As for what the hydrogen readings on the moon actualy are, I think water is the realy the most serious option, if the readings are correct and they actualy are detecting hydrogen. The O-H bond in water is like the secound strongest bond possible for hydrogen (only H-F is stronger IIRC). So water tends to be pretty stable and resistant to cosmic radiation. Not that there are not other possibilities but water (possible trapped up in a mineral) is the strongest one. The only other possiblities I could think of is HF, but hydroflouric acid does not form strong hydrogen bonds like water does and so whole molecules of it could wind up lost out into space. Most covalent compounds are even more unlikley as the hydrogen would simply be ionized off even easier then a crystal of HF would be.

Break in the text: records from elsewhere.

# Protein modification > targeting peptide maturation

Organism: Manihot esculenta
Source: MapMan bin assignment (MapMan store resource 540)

Protein modification > targeting peptide maturation > endomembrane system (27):
- LOC110619927 (presenilin-like protein At1g08700)
- manes.10g017600
- LOC110613033 (signal peptidase complex catalytic subunit SEC11A)
- LOC110611465 (GDP-mannose transporter GONST1)
- LOC110631016 (signal peptide peptidase)
- LOC110616843 (signal peptide peptidase-like 2)
- manes.10g017500
- LOC110603909 (subtilisin-like protease SBT6.1)
- manes.04g042300
- LOC110625957 (signal peptidase complex catalytic subunit SEC11A)
- LOC110627462 (signal peptide peptidase-like 2)
- LOC110623014 (signal peptidase complex subunit 3B)
- LOC110627410 (probable signal peptidase complex subunit 1)
- LOC110620455 (signal peptidase complex subunit 3B)
- LOC110616895 (signal peptidase complex catalytic subunit SEC11A)
- manes.02g020000
- LOC110618562 (probable signal peptidase complex subunit 2)
- LOC110603248 (signal peptide peptidase)
- LOC110616582 (presenilin-like protein At2g29900)
- LOC110626385 (signal peptide peptidase-like 3)
- LOC110609064 (nicastrin)
- LOC110617442 (signal peptide peptidase-like 1)
- LOC110606312 (membrane-bound transcription factor site-2 protease homolog)
- manes.13g018500
- LOC110615398 (signal peptide peptidase-like 4)
- LOC110621951 (presenilin-like protein At1g08700)
- LOC110615282 (signal peptide peptidase-like 4)

Protein modification > targeting peptide maturation > mitochondrion (14):
LOC110604153 LOC110605228 LOC110602580 LOC110611786 LOC110600246 LOC110603433 LOC110602753 LOC110630301 LOC110623059 LOC110613886 LOC110620283 LOC110623964 LOC110601119 LOC110625887

Protein modification > targeting peptide maturation > plastid (11):
LOC110605361 LOC110610045 LOC110610602 LOC110614958 LOC110615784 LOC110619743 LOC110621312 LOC110622197 LOC110622887 LOC110628803 manes.18g035200

Identifier: 18.11
Parent terms: is a Protein modification
Child terms with annotated genes: Protein modification > targeting peptide maturation > endomembrane system (27); Protein modification > targeting peptide maturation > mitochondrion (14); Protein modification > targeting peptide maturation > plastid (11)
AGORA2 Leminorella grimontii ATCC 33999: Phenylalanine metabolism
Organism: Leminorella grimontii ATCC 33999
11 reactions and 15 genes.
Reactions are grouped by the subsystem they have in other AGORA2 strains.

1. 3-deoxy-D-arabino-heptulosonate 7-phosphate synthetase, EC 4.1.2.15
   D-Erythrose 4-phosphate + H2O + Phosphoenolpyruvate → 2-Dehydro-3-deoxy-D-arabino-heptonate 7-phosphate + phosphate  (cytoplasm)
   Genes: (g.206563.CDS.934 or g.206563.CDS.870 or g.206563.CDS.1990) and unknown genes

2. 3-dehydroquinate synthase, EC 4.2.3.4
   2-Dehydro-3-deoxy-D-arabino-heptonate 7-phosphate → 3-Dehydroquinate + phosphate  (cytoplasm)
   Genes: g.206563.CDS.580

3. 3-dehydroquinate dehydratase, irreversible, EC 4.2.1.10
   3-Dehydroquinate → 3-Dehydroshikimate + H2O  (cytoplasm)
   Genes: g.206563.CDS.2621

4. shikimate dehydrogenase, EC 1.1.1.25
   3-Dehydroshikimate + H+ + NADPH ⇌ NADP+ + Shikimate  (cytoplasm)
   Genes: g.206563.CDS.3320

5. shikimate kinase, EC 2.7.1.71
   ATP + Shikimate → ADP + H+ + Shikimate 5-phosphate  (cytoplasm)
   Genes: g.206563.CDS.604

6. 3-phosphoshikimate 1-carboxyvinyltransferase, EC 2.5.1.19
   Phosphoenolpyruvate + Shikimate 5-phosphate ⇌ 5-O-(1-Carboxyvinyl)-3-phosphoshikimate + phosphate  (cytoplasm)
   Genes: g.206563.CDS.2143

7. chorismate synthase, EC 4.2.3.5
   5-O-(1-Carboxyvinyl)-3-phosphoshikimate → chorismate + phosphate  (cytoplasm)
   Genes: g.206563.CDS.3712

8. L-arogenate:2-oxoglutarate aminotransferase, EC 2.6.1.57
   L-Arogenate + Oxaloacetate ⇌ L-aspartate + Prephenate  (cytoplasm)
   Genes: g.206563.CDS.437 or g.206563.CDS.1541

9. prephenate dehydratase, EC 4.2.1.51
   H+ + Prephenate → CO2 + H2O + keto-phenylpyruvate  (cytoplasm)
   Genes: g.206563.CDS.1016 or g.206563.CDS.1201

10. Phenylalanine Transaminase, EC 2.6.1.1, 2.6.1.42, 2.6.1.5, 2.6.1.57, 2.6.1.58, 2.6.1.9
   2-Oxoglutarate + L-phenylalanine ⇌ L-glutamate + keto-phenylpyruvate  (cytoplasm)
   Genes: g.206563.CDS.437 or (g.206563.CDS.226 and g.206563.CDS.1541)

11. L-Phenylalanine Carboxy-Lyase, EC 4.1.1.28, 4.1.1.53
   H+ + L-phenylalanine → CO2 + 2-phenylethanamine  (cytoplasm)
   Genes: g.206563.CDS.1681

I don't know about fagile, but it would seem you would need a fairly large plate to achive a signifigant amount of thrust per blast.
How do you fill the wells back up with hydrogen after you blast it off, or is it a one shot only kind of deal?
Liquified CO2 would be neat, because it would evaporate quickly fairly quickly at typical martian temps and pressures. The liquied would hopefully quickly wash off the dust, and then evaporate taking any remaining particles with it.
One of the problems with this is that liquid CO2 is obvioulsy fairly cold.
I would simply use an "air-currtain" or a blown wall of higher pressure air to block enviromental dust from getting into the airlock and to help clean the dust off of the suit. I would then have use an "air-pick" to detail the suit, and blow off any remaining dust. Of course, filtered CO2 would be used for the "air" in the system.
One of the problems with this setup is that it would be fairly bulky, since you would need an air-lock big enough to clean the suit off in. It would probably be easy enough to do at the base, but more difficult on the rovers where space is a premium.
As for filtering CO2, that should be pretty easy. Liquify it, the dust should settle to the bottow, and the evaporate CO2 off of the top. Presto, filtered CO2.